Notwithstanding anything to the contrary contained herein, this
Guaranty is not secured by any collateral furnished by
Guarantor.
(c) Notwithstanding
anything to the contrary in any of the Loan Documents, including
without limitation anything to the contrary in the immediately
preceding paragraphs or elsewhere in this Guaranty, Guarantor shall
not have any obligations or liabilities hereunder for any loss,
damage, cost, expense, liability, claim or other obligation
incurred by Lender (including reasonable attorneys’ fees and
costs reasonably incurred) arising out of or in connection with
(i) any action or inaction of any Pledged Company or any
entity owned or controlled by any Pledged Company but only to the
extent such action or inaction results from the exercise of control
over any such Pledged Company or such entity owned or controlled by
any Pledged Company by Lender, (ii) any action or omission
which occurs after the completion of a private or public sale of
the Pledged Company Interests (as defined in the Pledge Agreement)

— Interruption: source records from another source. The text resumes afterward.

# Solute transport > primary active transport > P-type ATPase superfamily > P1 family > P1B-type heavy metal cation-transporting ATPase (HMA)

Organism: Lotus japonicus
Source: MapMan bin assignment (MapMan store resource 543)

Genes assigned to this bin (14):
lotjagi1g1v0371400, lotjagi2g1v0433300, lotjagi2g1v0433500, lotjagi3g1v0088800, lotjagi3g1v0269100_lc, lotjagi3g1v0493500, lotjagi4g1v0020900, lotjagi4g1v0034800, lotjagi4g1v0100100, lotjagi4g1v0304700, lotjagi4g1v0304800, lotjagi5g1v0099900_lc, lotjagi6g1v0241300, lotjagi6g1v0243100

Identifier: 24.1.2.1.1
Parent terms: is a Solute transport > primary active transport > P-type ATPase superfamily > P1 family
# Amino acid metabolism > glutamate group amino acid biosynthesis > histidine > histidinol dehydrogenase

Organism: Oryza sativa Japonica Group
Source: MapMan bin assignment (MapMan store resource 541)

Genes assigned to this bin (1):
- LOC4324282 (histidinol dehydrogenase, chloroplastic-like)

Identifier: 4.1.2.9
Parent terms: is a Amino acid metabolism > glutamate group amino acid biosynthesis > histidine
Sulfur metabolism - Butyrivibrio proteoclasticus
KEGG pathway bpb00920
Organism: Butyrivibrio proteoclasticus (Prokaryotes > Bacteria > Clostridia > Butyrivibrio)
Class: Metabolism > Energy metabolism

Sulfur is an essential element for life and the metabolism of organic sulfur compounds plays an important role in the global sulfur cycle. Sulfur occurs in various oxidation states ranging from +6 in sulfate to -2 in sulfide (H2S). Sulfate reduction can occur in both an energy consuming assimilatory pathway and an energy producing dissimilatory pathway. The assimilatory pathway, which is found in a wide range of organisms, produces reduced sulfur compounds for the biosynthesis of S-containing amino acids and does not lead to direct excretion of sulfide. In the dissimilatory pathway, which is restricted to obligatory anaerobic bacterial and archaeal lineages, sulfate (or sulfur) is the terminal electron acceptor of the respiratory chain producing large quantities of inorganic sulfide. Both pathways start from the activation of sulfate by reaction with ATP to form adenylyl sulfate (APS). In the assimilatory pathway APS is converted to 3'-phosphoadenylyl sulfate (PAPS) and then reduced to sulfite, and sulfite is further reduced to sulfide by the assimilatory sulfite reductase. In the dissimilatory pathway APS is directly reduced to sulfite, and sulfite is further reduced to sulfide by the dissimilatory sulfite reductase. The capacity for oxidation of sulfur is quite widespread among bacteria and archaea, comprising phototrophs and chemolithoautotrophs. The SOX (sulfur-oxidation) system is a well-known sulfur oxidation pathway and is found in both photosynthetic and non-photosynthetic sulfur-oxidizing bacteria. Green sulfur bacteria and purple sulfur bacteria carry out anoxygenic photosynthesis with reduced sulfur compounds such as sulfide and elemental sulfur, as well as thiosulfate (in some species with the SOX system), as the electron donor for photoautotrophic growth. In some chemolithoautotrophic sulfur oxidizers (such as Thiobacillus denitrificans), it has been suggested that dissimilatory sulfur reduction enzymes operate in the reverse direction, forming a sulfur oxidation pathway from sulfite to APS and then to sulfate.

## Cysteine biosynthesis, serine => cysteine (module M00021, complete in this genome)
1) L-Serine => O-Acetyl-L-serine. L-Serine + Acetyl-CoA <=> O-Acetyl-L-serine + CoA (R00586, EC 2.3.1.30). Catalysed by serine O-acetyltransferase: cysE (bpr_I0888).
2) O-Acetyl-L-serine + Hydrogen sulfide => L-Cysteine. O-Acetyl-L-serine + Hydrogen sulfide <=> L-Cysteine + Acetate (R00897, EC 2.5.1.47). Catalysed by cysteine synthase: cysK (bpr_I1089).

## Further reactions
3'-Phosphoadenylyl sulfate => Adenylyl sulfate. 3'-Phosphoadenylyl sulfate + H2O <=> Adenylyl sulfate + Orthophosphate (R00508, EC 3.1.3.7). Catalysed by bifunctional oligoribonuclease and PAP phosphatase NrnA: bpr_I0968, bpr_I1433.
L-Homoserine => O-Succinyl-L-homoserine. Succinyl-CoA + L-Homoserine <=> CoA + O-Succinyl-L-homoserine (R01777, EC 2.3.1.46). Catalysed by homoserine O-succinyltransferase/O-acetyltransferase: metA (bpr_I1417).

## Modules complete in this genome
Cysteine biosynthesis, serine => cysteine (M00021)
superpathway of plastoquinol biosynthesis

Organism: Eutrema salsugineum
Source: EsalsugineumCyc enzyme list, placed on PMN pathways by enzyme name (computationally predicted pathway/genome database)

Identifier: PWY-5864
Synonyms: superpathway of plastoquinone biosynthesis
Pathway class: Plastoquinol Biosynthesis
Sub-pathways: 4-hydroxyphenylpyruvate biosynthesis; nonaprenyl diphosphate biosynthesis I; plastoquinol-9 biosynthesis I
Linked pathways: L-tyrosine -> L-tyrosine Biosynthesis; geranyl diphosphate -> geranyl diphosphate biosynthesis; (2E,6E)-farnesyl diphosphate -> trans, trans-farnesyl diphosphate biosynthesis; chorismate -> chorismate biosynthesis I
Evidence in the reference record: computational

Summary (from the reference record of this pathway):
Plastoquinone, like ubiquinone, is a benzoquinone electron carrier. Plastoquinone is a member of the photosynthetic electron transport chain and is also a cofactor involved in the desaturation of phytoene in the synthesis of carotenoid, a photosynthetic pigment. It is found in higher plants, cyanobacteria and red, brown and green algae. Plastoquinone was isolated originally in in 1946 from alfalfa, but wasn't identified at the time. It was rediscovered in 1959 and its structure described in the same year (see [PMID 7022156]). The committed step in plastoquinone biosynthesis is condensation of homogentisate (providing the aromatic head) and solanesyl pyrophosphate (providing the hydrophobic prenyl tail). An analogous reaction is found in the pathway for vitamin E biosynthesis. There is some indication that the pathway for plastoquinone biosynthesis in cyanobacteria may be different than that of plants. Inactivation of the cyanobacterial 4-hydroxyphenylpyruvate dioxygenase, which catalyzes the conversion of p-hydroxyphenylpyruvate to homogentisate, while abolishing tocopherol biosynthesis, had no effect on the synthesis of plastoquinone [PMID 12123828]. This finding suggests that plastoquinone may be synthesized in cyanobacteria by a different pathway. However, such an alternative pathway has not been described.

Steps:
[4-hydroxyphenylpyruvate biosynthesis]
1. L-tyrosine + 2-oxoglutarate <=> 3-(4-hydroxyphenyl)pyruvate + L-glutamate (EC 2.6.1.1, 2.6.1.57, 2.6.1.5, 2.6.1.27; TYROSINE-AMINOTRANSFERASE-RXN)
   enzyme: tyrosine aminotransferase, encoded by THHALV10013322M.G, THHALV10013642M.G, THHALV10004290M.G, THHALV10018674M.G, THHALV10002017M.G, THHALV10018719M.G
[nonaprenyl diphosphate biosynthesis I]
2. geranyl diphosphate + 7 3-methylbut-3-en-1-yl diphosphate => all-trans-nonaprenyl diphosphate + 7 diphosphate (EC 2.5.1.84; TRANS-OCTAPRENYLTRANSTRANSFERASE-RXN)
   enzyme: solanesyl diphosphate synthase, encoded by THHALV10007715M.G, THHALV10018616M.G
[plastoquinol-9 biosynthesis I]
3. 3-(4-hydroxyphenyl)pyruvate + dioxygen => CO2 + homogentisate (EC 1.13.11.27; 4-HYDROXYPHENYLPYRUVATE-DIOXYGENASE-RXN)
   enzyme: 4-hydroxyphenylpyruvate dioxygenase, encoded by THHALV10007634M.G
4. all-trans-nonaprenyl diphosphate + homogentisate + H+ => 2-methyl-6-all-trans-nonaprenyl-1,4-benzoquinol + CO2 + diphosphate (EC 2.5.1.117; RXN-2761)
   enzyme: homogentisate solanyltransferase, encoded by THHALV10020917M.G, THHALV10020413M.G
5. S-adenosyl-L-methionine + 2-methyl-6-all-trans-nonaprenyl-1,4-benzoquinol => plastoquinol-9 + S-adenosyl-L-homocysteine + H+ (EC 2.1.1.295; RXN-2762)
   enzyme: 2-methyl-6-solanyl-1,4-benzoquinone methyltransferase, encoded by THHALV10006087M.G

Genes (12): THHALV10013322M.G, THHALV10013642M.G, THHALV10004290M.G, THHALV10018674M.G, THHALV10002017M.G, THHALV10018719M.G, THHALV10007715M.G, THHALV10018616M.G, THHALV10007634M.G, THHALV10020917M.G, THHALV10020413M.G, THHALV10006087M.G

or after the acceptance of an assignment in lieu of foreclosure
with respect to the Pledged Company Interests, or (iii) any
action or omission relating to any Individual Property which occurs
after the Lender completes a foreclosure with respect to such
Individual Property or accepts a deed in lieu of foreclosure with
respect to such Individual Property.
1.3 Nature of Guaranty . This Guaranty is an
irrevocable, absolute, continuing guaranty of payment and
performance and not a guaranty of collection. This Guaranty may not
be revoked by Guarantor and shall continue to be effective with
respect to any Guaranteed Obligations arising or created after any
attempted revocation by Guarantor. The fact that at any time or
from time to time the Guaranteed Obligations may be increased or
reduced shall not release or discharge the obligation of Guarantor
to Lender with respect to the Guaranteed Obligations. This Guaranty
may be enforced by Lender and any subsequent holder of the Note and
shall not be discharged by the assignment or negotiation of all or
part of the Note.
1.4 Guaranteed Obligations Not Reduced by Offset .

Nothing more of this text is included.